The films are, or at least were, intended as a critique of British class society, but the films are least successful when they push that point. Far too often, interviewer and director Michael Apted asks leading questions designed to show off his notions about class … just as often, the replies are unexpected, thankfully. In 49 Up, more than in any other of the films, Apted is challenged by the participants. Many of them dislike having their lives interrupted every seven years … some think Apted and the series unfairly portrays their lives. A couple have quit participating over the course of the films, including at least two spouses.... Because it’s well-made, because the participants are likeable, because over the course of 42 years we get to know them, or at least get to know their “Up” personas, for all of these reasons, the Up series seems legitimate, even classy, and I think we might see more in them than really exists.

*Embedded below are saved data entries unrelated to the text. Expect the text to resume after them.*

Organism: Glycine max
Source: MapMan bin assignment (PLAZA 5.0)

Genes assigned to this bin (3):
- LOC100777429 (retinoblastoma-related protein 1)
- LOC100777805 (retinoblastoma-related protein 1)
- LOC100779266 (retinoblastoma-related protein 1)

MapMan bin: Cell cycle organisation > cell cycle control > regulation > key regulator (RBR)
Identifier: 13.1.2.2
Parent terms: is a Cell cycle organisation > cell cycle control > regulation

I found 56 Up to be the best yet, but the reason was largely because these films have a cumulative power, as we get further along in knowing the participants. We root for all of them. 63 Up continues this pattern, but the truth is, I can no longer say that each one is better than the one before. I think we get more out of each episode because of that cumulative effect, which speaks to the enormous power of the project, but that doesn't mean 63 Up is best, as much as it means every seven years we look forward to the films with increased anticipation.

It is possible that 63 Up will mark the end of the series. Michael Apted, who worked on the first film and directed the rest, died in 2021. Of the 14 original kids, one has died, and a few decided at some point to quit participating, although in every case but one, they later returned. The series has a remarkable lack of voyeurism ... it is often compared to reality television, but whatever the problems the participants have had over the years, our interest grows out of sympathy more than it does of gossip.